Sie kam beim Spindelbaum vorbei und grüßte herzlich. Dann ging sie weiter zum Schlehengang. Die Schlehe war die Dritte im Bunde, die für Blaue Feder wichtig war. Im Schlehengang, wo auch Weidornbäume standen, ließ sie immer etwas Altes zurück. Es war wie eine energetische Reinigung von allem Fremden, von allem was nicht zu ihr gehörte und was überholt war.

Hinterher sah sie die drei Schwestern am Himmel fliegen und sie sangen:

Wir sind der Schwestern Dreie

Ihr kam die Idee, sich vielleicht ihr eigenes Kräuter-Medizinbuch anzulegen, mit allen Erfahrungen, die sie über die Jahre gesammelt hatte. Vielleicht konnte sie das eine oder andere Rezept noch einmal ausprobieren, das würde die KartoffelSau freuen.
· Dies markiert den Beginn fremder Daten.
IMP biosynthesis via de novo pathway in Cellulomonas triticagri

Class: Purine metabolism. Proteins placed by automatic annotation (unreviewed entries).

Sub-pathway: IMP from 5-formamido-1-(5-phospho-D-ribosyl)imidazole-4-carboxamide
Step 1 of 1: IMP cyclohydrolase (EC 3.5.4.10); phosphoribosylaminoimidazolecarboxamide formyltransferase (EC 2.1.2.3). Genes: purH (EBM89_09515, A0A3M2J9L7)
  IMP + H2O = 5-formamido-1-(5-phospho-D-ribosyl)imidazole-4-carboxamide [RHEA:18445]
  (6R)-10-formyltetrahydrofolate + 5-amino-1-(5-phospho-beta-D-ribosyl)imidazole-4-carboxamide = 5-formamido-1-(5-phospho-D-ribosyl)imidazole-4-carboxamide + (6S)-5,6,7,8-tetrahydrofolate [RHEA:22192]

Sub-pathway: N(1)-(5-phospho-D-ribosyl)glycinamide from 5-phospho-alpha-D-ribose 1-diphosphate
Step 1 of 2: amidophosphoribosyltransferase (EC 2.4.2.14). Genes: purF (EBM89_02210, A0A3M2JQL2)
  5-phospho-beta-D-ribosylamine + L-glutamate + diphosphate = 5-phospho-alpha-D-ribose 1-diphosphate + L-glutamine + H2O [RHEA:14905]
Step 2 of 2: phosphoribosylamine--glycine ligase (EC 6.3.4.13). Genes: purD (EBM89_02115, A0A3M2JV97)
  5-phospho-beta-D-ribosylamine + glycine + ATP = N(1)-(5-phospho-beta-D-ribosyl)glycinamide + ADP + phosphate + H(+) [RHEA:17453]

Sub-pathway: N(2)-formyl-N(1)-(5-phospho-D-ribosyl)glycinamide from N(1)-(5-phospho-D-ribosyl)glycinamide (10-formyl THF route)
Step 1 of 1: phosphoribosylglycinamide formyltransferase 1 (EC 2.1.2.2). Genes: purN (EBM89_09520, A0A3M2JF65)
  N(1)-(5-phospho-beta-D-ribosyl)glycinamide + (6R)-10-formyltetrahydrofolate = N(2)-formyl-N(1)-(5-phospho-beta-D-ribosyl)glycinamide + (6S)-5,6,7,8-tetrahydrofolate + H(+) [RHEA:15053]

Sub-pathway: N(2)-formyl-N(1)-(5-phospho-D-ribosyl)glycinamide from N(1)-(5-phospho-D-ribosyl)glycinamide (formate route)
Step 1 of 1: phosphoribosylglycinamide formyltransferase 2 (EC 6.3.1.21). Genes: purT (EBM89_02055, A0A3M2JV86)
  N(1)-(5-phospho-beta-D-ribosyl)glycinamide + formate + ATP = N(2)-formyl-N(1)-(5-phospho-beta-D-ribosyl)glycinamide + ADP + phosphate + H(+) [RHEA:24829]

Sub-pathway: 5-amino-1-(5-phospho-D-ribosyl)imidazole from N(2)-formyl-N(1)-(5-phospho-D-ribosyl)glycinamide
Step 1 of 2: phosphoribosylformylglycinamidine synthase (EC 6.3.5.3). Genes: purL (EBM89_02235, A0A3M2JIQ5), purS (EBM89_02365, A0A3M2JV22)
  N(2)-formyl-N(1)-(5-phospho-beta-D-ribosyl)glycinamide + L-glutamine + ATP + H2O = 2-formamido-N(1)-(5-O-phospho-beta-D-ribosyl)acetamidine + L-glutamate + ADP + phosphate + H(+) [RHEA:17129]
Step 1 of 2: phosphoribosylformylglycinamidine synthase (EC 6.3.5.3); glutaminase (EC 3.5.1.2). Genes: purQ (EBM89_02360, A0A3M2JIS7)
  N(2)-formyl-N(1)-(5-phospho-beta-D-ribosyl)glycinamide + L-glutamine + ATP + H2O = 2-formamido-N(1)-(5-O-phospho-beta-D-ribosyl)acetamidine + L-glutamate + ADP + phosphate + H(+) [RHEA:17129]
  L-glutamine + H2O = L-glutamate + NH4(+) [RHEA:15889]
Step 2 of 2: phosphoribosylformylglycinamidine cyclo-ligase (EC 6.3.3.1). Genes: purM (EBM89_02205, A0A3M2JJF3)
  2-formamido-N(1)-(5-O-phospho-beta-D-ribosyl)acetamidine + ATP = 5-amino-1-(5-phospho-beta-D-ribosyl)imidazole + ADP + phosphate + H(+) [RHEA:23032]

Sub-pathway: 5-amino-1-(5-phospho-D-ribosyl)imidazole-4-carboxylate from 5-amino-1-(5-phospho-D-ribosyl)imidazole (N5-CAIR route)
Step 1 of 2: 5-(carboxyamino)imidazole ribonucleotide synthase (EC 6.3.4.18). Genes: purK (EBM89_13875, A0A3M2J9E7)
  5-amino-1-(5-phospho-beta-D-ribosyl)imidazole + hydrogencarbonate + ATP = 5-carboxyamino-1-(5-phospho-D-ribosyl)imidazole + ADP + phosphate + 2 H(+) [RHEA:19317]
Step 2 of 2: 5-(carboxyamino)imidazole ribonucleotide mutase (EC 5.4.99.18). Genes: purE (EBM89_13880, A0A3M2J119)
  5-carboxyamino-1-(5-phospho-D-ribosyl)imidazole + H(+) = 5-amino-1-(5-phospho-D-ribosyl)imidazole-4-carboxylate [RHEA:13193]

Sub-pathway: 5-amino-1-(5-phospho-D-ribosyl)imidazole-4-carboxamide from 5-amino-1-(5-phospho-D-ribosyl)imidazole-4-carboxylate
Step 1 of 2: phosphoribosylaminoimidazolesuccinocarboxamide synthase (EC 6.3.2.6). Genes: purC (EBM89_02125, A0A3M2JK29)
  5-amino-1-(5-phospho-D-ribosyl)imidazole-4-carboxylate + L-aspartate + ATP = (2S)-2-[5-amino-1-(5-phospho-beta-D-ribosyl)imidazole-4-carboxamido]succinate + ADP + phosphate + 2 H(+) [RHEA:22628]
Step 2 of 2: adenylosuccinate lyase (EC 4.3.2.2). Genes: EBM89_19525 (A0A3M2IN07)
  N(6)-(1,2-dicarboxyethyl)-AMP = fumarate + AMP [RHEA:16853]
  (2S)-2-[5-amino-1-(5-phospho-beta-D-ribosyl)imidazole-4-carboxamido]succinate = 5-amino-1-(5-phospho-beta-D-ribosyl)imidazole-4-carboxamide + fumarate [RHEA:23920]

Sub-pathway: formate from 10-formyl-5,6,7,8-tetrahydrofolate
Step 1 of 1: formyltetrahydrofolate deformylase (EC 3.5.1.10). Genes: purU (EBM89_14635, A0A3M2J0J5)
  (6R)-10-formyltetrahydrofolate + H2O = (6S)-5,6,7,8-tetrahydrofolate + formate + H(+) [RHEA:19833]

Sie war noch nicht so viel zu Wort gekommen. Sie liebte es, in der Küche zu stehen und den Löffel zu schwingen. Wer weiß, vielleicht konnte sie zusammen mit der Freundin einige Rezepte ausprobieren.

Wieder daheim setzte die Veilchen in Öl an. Sie hatte noch ein bisschen Mandelöl, aber Olivenöl war genauso gut. Dann kochte sie aus den gesammelten Kräutern – Knoblauchrauke, Brennnessel, Löwenzahnblätter, Gänseblümchen zusammen mit den Holler-Pilzen und ein paar Kartoffeln eine leckere Kräutersuppe.

Als sie nun ihre Geschichte aufschrieb, kam der Kernbeißer in ihren Garten.

‚Na, kommst Du langsam zum Kern der Geschichte?‘

Da stand am Anfang des Jahres die Frage nach ihren Medizin-Gaben im Raum und sie gestaltete das Medizin-Buch mit den Kraft-Karten und nun kamen die heilenden Kräuter dazu. Es gab wohl einen Faden, dem sie folgte, und der sich langsam zu einem erkennbaren Muster verwebte.

Der Füchsin auf ihrer Karte erinnerte sie an Arthur, den Fuchs, der sich in seiner Geschichte auf die Suche nach einem bestimmten Kraut macht, das ihm gut tat.

Kommt gut in den April, wo jede und auch jeder machen kann, was sie und auch er machen will.